|Home Page||Saving Energy||Basic Electricity||Safety Issues||Solar Power||Wind Power||Human Power||System Wiring||Storage Battery|
Micro Wind Turbines
|The Truth About Wind Energy||Pre-built Micro Turbines||Building Your Own|
Wind Energy Overview
For most people, on-site wind power is unfortunately not going to be a viable and/or cost-effective source of alternative energy for the home. This is due to issues with the location in which the proposed micro-turbine is to be installed. To produce much electricity, a wind generator must be erected in an area where it is exposed to breezes that are not being obstructed or diverted in some way by nearby objects, including the ground. That is why you'll generally see commercial wind turbines located at a decent elevation and more-or-less out in the open. This is not to say that one can't erect some sort of micro-sized wind turbine in a backyard or above the roof of a house, it's just that the results are likely to be disappointing. There is one application of these tiny wind generators that apparently works well, and that is on a boat. Being on the open water exposes the blades to plenty of wind since there isn't much nearby to interfere. In my own experience, a house-mounted unit right in town with other buildings and trees nearby produced very poorly, the blades spending most of their time standing still, even on a breezy day. My observations indicate that such an installation responds mainly to gusts or sudden wind currents rather than to the main thrust of the wind, which is no doubt being deflected by obstacles.
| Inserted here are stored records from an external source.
Organism: Mus musculus
Source: Enrichr library MGI Mammalian Phenotype Level 4 2024
Set type: genes associated with a phenotype
Resource: http://www.informatics.jax.org/

Genes (187):
Abcg8, Actrt3, Adora2b, Adsl, Aff2, Aif1, Aldh1l1, Amt, Angptl4, Anks1, Asb2, Tat, Atp10a, Atp5mc2, Atp9a, Bcap29, Bccip, Bcorl1, Bltp1, Brd4, Ca14, Cacna2d4, Capza1, Cbs, Ccbe1,
Ccnt2, Cdc42ep1, Cdk5rap3, Cep250, Cep43, Cmpk1, Cnga1, Col18a1, Col28a1, Cripto, Crx, Csnk1g2, Cstf3, Cth, Cyb561, CYP4F11, Cyp7a1, Cyria, Dbnl, Dhx16, Dhx40, Dis3, Dnai2, Dnajb11, Dst,
Eif4g1, Elovl5, Emc8, Fah, Fam135a, Fam161a, Fam162a, Fancd2, Fbp2, Fgd5, Fkbp1b, Fndc3a, Foxk2, Frmd4a, Galk2, Gdf2, Gdf6, Ggps1, Gjc3, Glyr1, Gmps, Gnb1l, Gxylt2, Hnf4a, Hook2,
Ier5l, Ifi204, Ifi27, Ift172, Ints15, Ipo8, Jmjd6, Jtb, Katnal1, Elk3, Kirrel1, Klk5, Lactb, Lama1, Ldlr, Lipt1, Lpgat1, Lpp, Lrp5, Lrrc51, Mapt, Marveld3, Med27, Mgll, Milr1,
Mmrn2, Mov10, Mpdz, Nbas, Ncald, Ndufa8, Nos1ap, Nosip, Notch1, Notch3, Notch4, Nrp1, Nsmce1, Nub1, Nudt13, Nxn, Id3, Paox, Pard3b, Pax2, Pcdhb4, Pcsk1, Pde6b, Pdgfrb, Pdhb,
Pdhx, Pkig, Plekha5, Ppfia2, Prickle3, Prkab1, Prkcq, Prkd3, Prom1, Rabgap1, Rcn1, Rimoc1, Rnf10, Rnf38, Rom1, Rpain, Rxylt1, S1pr3, Sdc4, Sema3e, Septin2, Sgip1, Shisal1, Shox2, Slc22a7,
Slc25a10, Slc25a24, Slc27a3, Slc44a1, Slc44a3, Smoc1, Sox2, Sox4, Spmip2, Spryd3, Strn4, Stx5a, Syde1, Syne2, Taok1, Tax1bp3, Tbx3, Tdp1, Thnsl2, Thtpa, THUMPD3-AS1, Timp3, Tmcc2, Tmeff2, Trim3,
Trim31, Trim68, Tspan8, Tulp1, Ubash3a, Ube2a, Ubr7, Uroc1, Vwa8, Wsb2, Xrcc5, Zbtb24

Gene set: Abnormal Retina Blood Vessel Morphology MP:0010097
Organism: Homo sapiens
Source: DSigDB
Evidence: PubChem bioassay activity

Targets (1):
- CYP2D6 (cytochrome P450 family 2 subfamily D member 6 (gene/pseudogene)): Potency 6.3096 uM

Compound: lamotrigine
# HP_DEVIATION_OF_TOES

Organism: Homo sapiens
Source: MSigDB 2026.2.Hs, Human Phenotype Ontology

Deviation of toes

Members (133):
EIF4A3, HNRNPR, DLEC1, AKT1, C2CD3, KDM5A, ZNF668, TP63, NUP107, SF3B4, RPL17, ZFX, BCL11A, FGFR1, CHST3, ERF, GTF2IRD1, PIGH, XPO1, ALG3, COL1A1, ATP2B1, FGFR3, MSL2, FAM177A1,
TNXB, CWC27, SPTAN1, GTF2I, KCNJ2, FAAP100, EIF4H, IL11RA, BAZ1B, FLI1, DONSON, SLC16A2, CKAP2L, FHL1, TAF4, TCF12, TRMT10A, SLC29A3, BUD23, ELN, PCDHGC4, PPP1R15B, HEATR3, ATL3, SCAF4,
PYCR1, VPS37D, ERBB2, RNF6, B3GAT3, CLIP2, GNPNAT1, REL, HOXA13, RFC2, EHMT1, ERMARD, WWOX, LIMK1, NFIX, MLXIPL, RSPRY1, TGFBR2, BMPR1B, SALL1, B3GALT6, STX1A, FRA10AC1, TTI2, METTL27,
SOX9, KAT6A, NONO, TMEM270, COG8, ITCH, TBL2, EZH2, KCNJ5, TWIST1, DNAJC30, RFX7, USP9X, H4C9, ZRSR2, FGFR2, CHST11, USP7, DYRK1A, ALPK3, FKBP6, ZMIZ1, GTF2IRD2, ZNF469, CREBBP,
SRY, ACVR1, BMP2, XYLT1, PRDM5, CHSY1, YY1, NCF1, SCARF2, RAB3GAP2, RBBP8, SATB2, HOXD13, DACT1, ZEB2, AEBP1, SMARCA2, KCNN3, EP300, CDKL5, HEPHL1, MYH3, KCNH1, TSHZ3, FLNA,
FGF9, ATP6V1B2, MED16, GDF5, GBA1, PSMB8, COL1A2, NOG

Exact source: HP:0100498
# negative regulation of mast cell proliferation (GO:0070667)

Organism: Mus musculus
Source: miEAA, GO Annotations indirect mature

microRNAs (14):
mmu-miR-17-5p mmu-miR-103-3p mmu-miR-223-3p mmu-miR-34b-5p mmu-miR-758-3p mmu-miR-541-5p mmu-miR-9-5p mmu-miR-301b-3p mmu-miR-129-5p mmu-miR-149-5p mmu-miR-24-3p mmu-miR-15a-5p mmu-miR-128-3p mmu-miR-137-3p
Organism: Homo sapiens
Source: Harmonizome dataset GO Biological Process Annotations 2015
Set type: biological process

Genes (15):
NIPAL4, NIPAL1, CNNM2, CLDN16, KCNJ2, ZDHHC13, TUSC3, NIPA1, MMGT1, MRS2, MAGT1, NIPAL3, ZDHHC17, NIPA2, NIPAL2

Gene set: magnesium ion transport
The directed movement of magnesium (Mg) ions into, out of or within a cell, or between cells, by means of some agent such as a transporter or pore. (Gene Ontology, GO_0015693)
Link: http://amigo.geneontology.org/amigo/term/GO:0015693
Gene list: Abulia
Species: Homo sapiens
Database: Harmonizome dataset DisGeNET Gene-Disease Associations
Link: https://www.disgenet.org/browser/0/1/0/C0919974
Set type: disease
Association: gene-disease associations curated from genetic association studies
Measurement: genetic association by data aggregation from genome-wide association and other genetic association studies

Genes (9):
- C9orf72 (C9orf72-SMCR8 complex subunit)
- CHMP2B (charged multivesicular body protein 2B)
- GRN (granulin precursor)
- MAPT (microtubule associated protein tau)
- PSEN1 (presenilin 1)
- SQSTM1 (sequestosome 1)
- TMEM106B (transmembrane protein 106B)
- TREM2 (triggering receptor expressed on myeloid cells 2)
- VCP (valosin containing protein)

Pre-built or Kit-built Micro Turbines
Purchasing an inexpensive micro wind turbine is a buyer-beware situation, because sometimes there an inflation of expectations in what the seller says about the device. I purchased one from a fellow on the large Internet auction site who claimed that what I was buying was capable of putting out 125 Watts. Doing some quick calculations using Watt's law (P=IxE or power equals current times voltage), I determined that this should be something like 10 Amps of current at 12VDC, or maybe about 7 Amps, if it was rated in the same manner as two 60W solar panels. Imagine my disappointment when I saw that the "generator" was a little gearhead motor, smaller in size than you'd find on a cordless electric drill. I figured I'd been deceived, but wanted to give the guy the benefit of the doubt since he assured buyers that every unit he sold had been tested for output under "controlled conditions". I figured this meant either a set distance from a large electric fan, or with the shaft being spun by another motor. I also decided he must have determined the wattage rating by multiplying short-circuit current by open-circuit voltage. This is meaningless, of course, since voltage output into a short circuit is almost nothing and current flow through a virtually open circuit is miniscule. I put the shaft into the chuck of an electric drill and verified that there was absolutely no way that what I had purchased could possibly put out the advertised power, even using the incorrect application of Watt's Law. To make a long story short, the most I've ever seen this micro turbine put out in real-world conditions is 1.2 Amps at about 14 Volts, or approximately 17 Watts of power. That was on a day when the wind gusts were so strong that I was afraid the turbine would literally be torn apart. Most of the time, it puts out a few hundred milliamps for very brief periods of time of generally less than 30 seconds.
Homemade Wind Generators
Let me describe the micro wind generator I purchased in more detail, as it's similar in construction to those being sold by others and may give you some ideas for building your own, should you choose to do so. The fellow who built it is a welder and began by welding a short piece of small EMT conduit at right angles to the main frame, a piece of 3/4-inch square steel tubing a foot in length. The small-diameter conduit "down tube" slips into a piece of 1-inch EMT conduit for a pole and becomes the pivot point that the wind generator turns on as the direction of the wind changes. I made an improvement here and slid a large washer over the tube, applying plenty of silicone seal between it and the frame in order to keep water from getting down into the mast, which it would have otherwise done. At the rear of the frame and bolted to it is a piece of white plastic of the type sold at home improvement stores for use in shower enclosures. This measures 9 inches on the bottom and is a foot tall, with a forward edge that tapers back so that the very top is only 1.75 inches wide. The rear edge of the piece is at right angles to the frame and actually extends beyond it by about 3 inches. This is the tail that keeps the front of the generator pointed into the wind.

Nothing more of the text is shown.